BEN PLUMLEY, Pangaea Global AIDS Foundation: Back in the early days, at the end of the last century, I got to tell you — it was really difficult, almost like getting blood out of a stone. This was absolutely opposite to the way they thought. You had one price, one global price, and if you couldn’t afford to pay that price, you weren’t investing as a government enough in your health care.
SPENCER MICHELS: Today, with more drug companies making ARVs available cheaply, there’s a new hitch: those drugs can eventually become less effective as patients develop resistance. So patients in developing nations need other so-called second and third line drugs — and those drugs, says U.C.’s Paul Volberding, need to be offered at discount prices as well.

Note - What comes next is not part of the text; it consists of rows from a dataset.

A KEGG organism pathway
Organism: Mycolicibacterium phocaicum (Prokaryotes > Bacteria > Actinomycetota > Mycolicibacterium)

[Reaction sequence 1]
Step 1: D-Fructose 6-phosphate => D-Glucosamine 6-phosphate. L-Glutamine + D-Fructose 6-phosphate <=> L-Glutamate + D-Glucosamine 6-phosphate (R00768, EC 2.6.1.16). Catalysed by glutamine---fructose-6-phosphate transaminase (isomerizing): glmS (MPHO_49690), MPHO_52760.
Step 2: D-Glucosamine 6-phosphate => alpha-D-Glucosamine 1-phosphate. alpha-D-Glucosamine 1-phosphate <=> D-Glucosamine 6-phosphate (R02060, EC 5.4.2.10). Catalysed by phosphoglucosamine mutase: glmM (MPHO_49610).
Step 3: alpha-D-Glucosamine 1-phosphate => N-Acetyl-alpha-D-glucosamine 1-phosphate. Acetyl-CoA + alpha-D-Glucosamine 1-phosphate <=> CoA + N-Acetyl-alpha-D-glucosamine 1-phosphate (R05332, EC 2.3.1.157). Catalysed by bifunctional UDP-N-acetylglucosamine pyrophosphorylase / glucosamine-1-phosphate N-acetyltransferase: glmU (MPHO_27310).
Step 4: N-Acetyl-alpha-D-glucosamine 1-phosphate => UDP-N-acetyl-alpha-D-glucosamine. UTP + N-Acetyl-alpha-D-glucosamine 1-phosphate <=> Diphosphate + UDP-N-acetyl-alpha-D-glucosamine (R00416, EC 2.7.7.23). Catalysed by bifunctional UDP-N-acetylglucosamine pyrophosphorylase / glucosamine-1-phosphate N-acetyltransferase: glmU.
Step 5: UDP-N-acetyl-alpha-D-glucosamine => UDP-N-acetyl-3-(1-carboxyvinyl)-D-glucosamine. Phosphoenolpyruvate + UDP-N-acetyl-alpha-D-glucosamine <=> UDP-N-acetyl-3-(1-carboxyvinyl)-D-glucosamine + Orthophosphate (R00660, EC 2.5.1.7). Catalysed by UDP-N-acetylglucosamine 1-carboxyvinyltransferase: murA (MPHO_22970).
Step 6: UDP-N-acetyl-3-(1-carboxyvinyl)-D-glucosamine => UDP-N-acetylmuramate. UDP-N-acetylmuramate + NAD+ <=> UDP-N-acetyl-3-(1-carboxyvinyl)-D-glucosamine + NADH + H+ (R03191, EC 1.3.1.98). Catalysed by UDP-N-acetylmuramate dehydrogenase: murB (MPHO_46440). Alternatively: UDP-N-acetylmuramate + NADP+ <=> UDP-N-acetyl-3-(1-carboxyvinyl)-D-glucosamine + NADPH + H+ (R03192, EC 1.3.1.98). Catalysed by UDP-N-acetylmuramate dehydrogenase: murB.

[Reaction sequence 2]
Step 1: alpha-D-Glucose => alpha-D-Glucose 6-phosphate. ATP + alpha-D-Glucose <=> ADP + alpha-D-Glucose 6-phosphate (R01786, EC 2.7.1.2). Catalysed by glucokinase: MPHO_48040. Alternatively: Polyphosphate + alpha-D-Glucose <=> Polyphosphate + alpha-D-Glucose 6-phosphate (R02189, EC 2.7.1.63). Catalysed by polyphosphate glucokinase: MPHO_12320.
Step 2: alpha-D-Glucose 6-phosphate => D-Glucose 1-phosphate. D-Glucose 1-phosphate <=> alpha-D-Glucose 6-phosphate (R00959, EC 5.4.2.2). Catalysed by phosphoglucomutase: pgm (MPHO_00320).
Step 3: D-Glucose 1-phosphate => UDP-glucose. UTP + D-Glucose 1-phosphate <=> Diphosphate + UDP-glucose (R00289, EC 2.7.7.9). Catalysed by UTP--glucose-1-phosphate uridylyltransferase: galU (MPHO_27700).

[Reaction sequence 3]
Step 1: D-Glucose 1-phosphate => dTDP-glucose. dTTP + D-Glucose 1-phosphate <=> Diphosphate + dTDP-glucose (R02328, EC 2.7.7.24). Catalysed by glucose-1-phosphate thymidylyltransferase: MPHO_33440.
Step 2: dTDP-glucose => dTDP-4-oxo-6-deoxy-D-glucose. dTDP-glucose <=> dTDP-4-oxo-6-deoxy-D-glucose + H2O (R06513, EC 4.2.1.46). Catalysed by dTDP-glucose 4,6-dehydratase: MPHO_33430.
Step 3: dTDP-4-oxo-6-deoxy-D-glucose <=> dTDP-4-dehydro-beta-L-rhamnose (R06514, EC 5.1.3.13). Catalysed by dTDP-4-dehydrorhamnose 3,5-epimerase/reductase: MPHO_33420.
Step 4: dTDP-4-dehydro-beta-L-rhamnose => dTDP-L-rhamnose. dTDP-L-rhamnose + NADP+ <=> dTDP-4-dehydro-beta-L-rhamnose + NADPH + H+ (R02777, EC 1.1.1.133). Catalysed by dTDP-4-dehydrorhamnose 3,5-epimerase/reductase: MPHO_33420.

[Reaction sequence 4]
Step 1: D-Fructose 6-phosphate <=> D-Mannose 6-phosphate. D-Mannose 6-phosphate <=> D-Fructose 6-phosphate (R00772, EC 5.3.1.8). Catalysed by mannose-6-phosphate isomerase: manA (MPHO_54300).
Step 2: D-Mannose 6-phosphate <=> D-Mannose 1-phosphate (R01818, EC 5.4.2.8). Catalysed by phosphomannomutase: MPHO_53200, manB (MPHO_54280).
Step 3: D-Mannose 1-phosphate => GDP-mannose. GTP + D-Mannose 1-phosphate <=> Diphosphate + GDP-mannose (R00885, EC 2.7.7.13). Catalysed by mannose-1-phosphate guanylyltransferase: MPHO_54210.

[Reaction sequence 5]
Step 1: GDP-mannose => GDP-4-dehydro-6-deoxy-D-mannose. GDP-mannose <=> GDP-4-dehydro-6-deoxy-D-mannose + H2O (R00888, EC 4.2.1.47). Catalysed by GDPmannose 4,6-dehydratase: gmdA (MPHO_33840).
Step 2: GDP-4-dehydro-6-deoxy-D-mannose => GDP-L-fucose. GDP-L-fucose + NADP+ <=> GDP-4-dehydro-6-deoxy-D-mannose + NADPH + H+ (R05692, EC 1.1.1.271). Catalysed by GDP-L-fucose synthase: epiA (MPHO_33830).

[Reaction sequence 6]
Step 1: UDP-glucose => UDP-glucuronate. UDP-glucose + H2O + 2 NAD+ <=> UDP-glucuronate + 2 NADH + 2 H+ (R00286, EC 1.1.1.22). Catalysed by UDPglucose 6-dehydrogenase: MPHO_32200.
Step 2: UDP-glucuronate <=> UDP-D-galacturonate (R01385, EC 5.1.3.6). Catalysed by UDP-glucuronate 4-epimerase: MPHO_13110.

[Reaction sequence 7]
Step 1: UDP-glucose <=> UDP-alpha-D-galactose (R00291, EC 5.1.3.2). Catalysed by UDP-glucose 4-epimerase: MPHO_42270, MPHO_46600.
Step 2: UDP-alpha-D-galactose <=> UDP-alpha-D-galactofuranose (R00505, EC 5.4.99.9). Catalysed by UDP-galactopyranose mutase: glf (MPHO_39400).

[Further reactions]
* UDP-N-acetyl-D-mannosamine => UDP-N-acetyl-D-mannosaminouronate. UDP-N-acetyl-D-mannosamine + 2 NAD+ + H2O <=> UDP-N-acetyl-D-mannosaminouronate + 2 NADH + 2 H+ (R03317, EC 1.1.1.336). Catalysed by UDP-N-acetyl-D-mannosaminuronic acid dehydrogenase: MPHO_53780.
* D-Glucose 1-phosphate => ADP-glucose. ATP + D-Glucose 1-phosphate <=> Diphosphate + ADP-glucose (R00948, EC 2.7.7.27). Catalysed by glucose-1-phosphate adenylyltransferase: glgC_1 (MPHO_24550), glgC_2 (MPHO_39640).
* alpha-D-Glucose 6-phosphate <=> D-Fructose 6-phosphate (R13199, EC 5.3.1.9). Catalysed by glucose-6-phosphate isomerase: pgi (MPHO_28190).
* UDP-L-arabinose <=> UDP-L-arabinofuranose (R09009, EC 5.4.99.9). Catalysed by UDP-galactopyranose mutase: glf.

Name of this pathway: Biosynthesis of nucleotide sugars - Mycolicibacterium phocaicum
KEGG pathway mphu01250
Class: Pathway map

[Modules complete in this genome]
* UDP-Glc biosynthesis, Glc => UDP-Glc (M00549)
* dTDP-L-Rha biosynthesis, Glc-1P => dTDP-L-Rha (M00793)
* UDP-GlcNAc biosynthesis, prokaryotes, Fru-6P => UDP-GlcNAc (M00909)
* UDP-MurNAc biosynthesis, Fru-6P => UDP-MurNAc (M00995)
* GDP-L-Fuc biosynthesis, GDP-Man => GDP-L-Fuc (M01016)
* UDP-GlcA/GalA biosynthesis, UDP-Glc => UDP-GlcA => UDP-GalA (M00999)
* UDP-Galf biosynthesis, UDP-Glc => UDP-Galf (M01004)
* GDP-Man biosynthesis, Fru-6P => GDP-Man (M01000)
A KEGG organism pathway
Organism: Haloterrigena alkaliphila (Prokaryotes > Archaea > Methanobacteriota > Haloterrigena)

Reaction sequence 1
1) D-Fructose 6-phosphate => D-Glucosamine 6-phosphate. L-Glutamine + D-Fructose 6-phosphate <=> L-Glutamate + D-Glucosamine 6-phosphate (R00768, EC 2.6.1.16). Catalysed by glutamine---fructose-6-phosphate transaminase (isomerizing): glmS (J0X25_20990).
2) D-Glucosamine 6-phosphate => alpha-D-Glucosamine 1-phosphate. alpha-D-Glucosamine 1-phosphate <=> D-Glucosamine 6-phosphate (R02060, EC 5.4.2.10). Catalysed by phosphoglucosamine mutase: glmM (J0X25_13575).
3) alpha-D-Glucosamine 1-phosphate => N-Acetyl-alpha-D-glucosamine 1-phosphate. Acetyl-CoA + alpha-D-Glucosamine 1-phosphate <=> CoA + N-Acetyl-alpha-D-glucosamine 1-phosphate (R05332, EC 2.3.1.157). Catalysed by UDP-N-acetylglucosamine diphosphorylase / glucose-1-phosphate thymidylyltransferase / UDP-N-acetylgalactosamine diphosphorylase / glucosamine-1-phosphate N-acetyltransferase / galactosamine-1-phosphate N-acetyltransferase: J0X25_12685, J0X25_20995.
4) N-Acetyl-alpha-D-glucosamine 1-phosphate => UDP-N-acetyl-alpha-D-glucosamine. UTP + N-Acetyl-alpha-D-glucosamine 1-phosphate <=> Diphosphate + UDP-N-acetyl-alpha-D-glucosamine (R00416, EC 2.7.7.23). Catalysed by UDP-N-acetylglucosamine diphosphorylase / glucose-1-phosphate thymidylyltransferase / UDP-N-acetylgalactosamine diphosphorylase / glucosamine-1-phosphate N-acetyltransferase / galactosamine-1-phosphate N-acetyltransferase: J0X25_12685, J0X25_20995.

Reaction sequence 2
1) D-Fructose 6-phosphate => D-Glucosamine 6-phosphate. Reaction R00768 (glmS), as in step 1 of reaction sequence 1.
2) D-Glucosamine 6-phosphate <=> D-Galactosamine 6-phosphate. Reaction R12220. No gene of this genome is placed on this step.
3) D-Galactosamine 6-phosphate => alpha-D-Galactosamine 1-phosphate. Reaction R12221. No gene of this genome is placed on this step.
4) alpha-D-Galactosamine 1-phosphate => N-Acetyl-alpha-D-galactosamine 1-phosphate. Acetyl-CoA + alpha-D-Galactosamine 1-phosphate <=> CoA + N-Acetyl-alpha-D-galactosamine 1-phosphate (R12242, EC 2.3.1.276). Catalysed by UDP-N-acetylglucosamine diphosphorylase / glucose-1-phosphate thymidylyltransferase / UDP-N-acetylgalactosamine diphosphorylase / glucosamine-1-phosphate N-acetyltransferase / galactosamine-1-phosphate N-acetyltransferase: J0X25_12685, J0X25_20995.
5) N-Acetyl-alpha-D-galactosamine 1-phosphate => UDP-N-acetyl-D-galactosamine. UTP + N-Acetyl-alpha-D-galactosamine 1-phosphate <=> Diphosphate + UDP-N-acetyl-D-galactosamine (R10183, EC 2.7.7.83). Catalysed by UDP-N-acetylglucosamine diphosphorylase / glucose-1-phosphate thymidylyltransferase / UDP-N-acetylgalactosamine diphosphorylase / glucosamine-1-phosphate N-acetyltransferase / galactosamine-1-phosphate N-acetyltransferase: J0X25_12685, J0X25_20995.

Reaction sequence 3
1) alpha-D-Glucose => alpha-D-Glucose 6-phosphate. ATP + alpha-D-Glucose <=> ADP + alpha-D-Glucose 6-phosphate (R01786, EC 2.7.1.2). Catalysed by glucokinase: J0X25_03035.
2) alpha-D-Glucose 6-phosphate => D-Glucose 1-phosphate. D-Glucose 1-phosphate <=> alpha-D-Glucose 6-phosphate (R00959, EC 5.4.2.2). Catalysed by phosphomannomutase / phosphoglucomutase: glmM (J0X25_06930).
3) D-Glucose 1-phosphate => UDP-glucose. Reaction R00289. No gene of this genome is placed on this step.

Reaction sequence 4
1) UDP-N-acetyl-alpha-D-glucosamine => UDP-N-acetyl-2-amino-2-deoxy-D-glucuronate. UDP-N-acetyl-alpha-D-glucosamine + 2 NAD+ + H2O <=> UDP-N-acetyl-2-amino-2-deoxy-D-glucuronate + 2 NADH + 2 H+ (R00421, EC 1.1.1.136). Catalysed by UDP-N-acetyl-D-glucosamine/UDP-N-acetyl-D-galactosamine dehydrogenase: J0X25_03440.
2) UDP-N-acetyl-2-amino-2-deoxy-D-glucuronate <=> UDP-N-acetyl-D-galactosaminuronic acid. Reaction R08706. No gene of this genome is placed on this step.
3) From the substrate of step 1: UDP-N-acetyl-alpha-D-glucosamine <=> UDP-N-acetyl-D-galactosamine. Reaction R00418. No gene of this genome is placed on this step.
4) UDP-N-acetyl-D-galactosamine => UDP-N-acetyl-D-galactosaminuronic acid. UDP-N-acetyl-D-galactosamine + 2 NAD+ + H2O <=> UDP-N-acetyl-D-galactosaminuronic acid + 2 NADH + 2 H+ (R06894, EC 1.1.1.-). Catalysed by UDP-N-acetyl-D-glucosamine/UDP-N-acetyl-D-galactosamine dehydrogenase: J0X25_03440.

Further reactions
  D-Glucose 1-phosphate => dTDP-glucose. dTTP + D-Glucose 1-phosphate <=> Diphosphate + dTDP-glucose (R02328, EC 2.7.7.24). Catalysed by glucose-1-phosphate thymidylyltransferase: J0X25_01360, J0X25_12560, J0X25_13655; UDP-N-acetylglucosamine diphosphorylase / glucose-1-phosphate thymidylyltransferase / UDP-N-acetylgalactosamine diphosphorylase / glucosamine-1-phosphate N-acetyltransferase / galactosamine-1-phosphate N-acetyltransferase: J0X25_12685, J0X25_20995.
  D-Mannose 6-phosphate <=> D-Mannose 1-phosphate (R01818, EC 5.4.2.8). Catalysed by phosphomannomutase / phosphoglucomutase: glmM.
  UDP-glucose => UDP-glucuronate. UDP-glucose + H2O + 2 NAD+ <=> UDP-glucuronate + 2 NADH + 2 H+ (R00286, EC 1.1.1.22). Catalysed by UDPglucose 6-dehydrogenase: J0X25_02100.
  UDP-N-acetyl-alpha-D-glucosamine <=> UDP-N-acetyl-D-mannosamine (R00420, EC 5.1.3.14). Catalysed by UDP-N-acetylglucosamine 2-epimerase (non-hydrolysing): wecB (J0X25_07315).
  UDP-glucose <=> UDP-alpha-D-galactose (R00291, EC 5.1.3.2). Catalysed by UDP-glucose 4-epimerase: J0X25_02780, J0X25_12610, J0X25_20520.
  alpha-D-Glucose 6-phosphate <=> D-Fructose 6-phosphate (R13199, EC 5.3.1.9). Catalysed by glucose-6-phosphate isomerase: J0X25_10955.
  D-Fructose => D-Fructose 6-phosphate. ATP + D-Fructose <=> ADP + D-Fructose 6-phosphate (R00760, EC 2.7.1.4). Catalysed by fructokinase: J0X25_14935.

Name of this pathway: Biosynthesis of nucleotide sugars - Haloterrigena alkaliphila
KEGG pathway hakz01250
Class: Pathway map

Modules complete in this genome
  UDP-GlcNAc biosynthesis, prokaryotes, Fru-6P => UDP-GlcNAc (M00909)
Path2Models BMID000000141307: Geraniol degradation
Organism: Isoptericola variabilis (strain 225)
2 reactions and 1 gene.
The model assigns no subsystems; reactions are grouped by the KEGG pathway of their KEGG reaction. Arrows are two-way because the pipeline did not curate directions.

reaction | equation | compartment | EC | gene rule | PMID
3-methylcrotonyl-CoA:acetyl-CoA C-acyltransferase | CoA + 5-methyl-3-oxo-4-hexenoyl-CoA <=> acetyl-CoA(4-) + 3-methylbut-2-enoyl-CoA | intracellular | 2.3.1.16 | Isova_1759 | -
7-methyl-3-oxo-6-octenoyl-CoA:acetyl-CoA C-acyltransferase | CoA + 7-methyl-3-oxooct-6-enoyl-CoA OK <=> acetyl-CoA(4-) + 5-methylhex-4-enoyl-CoA | intracellular | 2.3.1.-, 2.3.1.16 | Isova_1759 | -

PAUL VOLBERDING: The second and third line drugs are more expensive, and there has been a progress there as well in reducing the cost of those drugs. They’re not as cheap as the first line drugs, but I think that’s where the next battleground will probably be.
SPENCER MICHELS: For its part, Gilead says it will price the next round of drugs cheaply. And for their part, AIDS activists say they intend to keep the pressure on governments and drug companies, to insure that’s where the next battleground will probably be.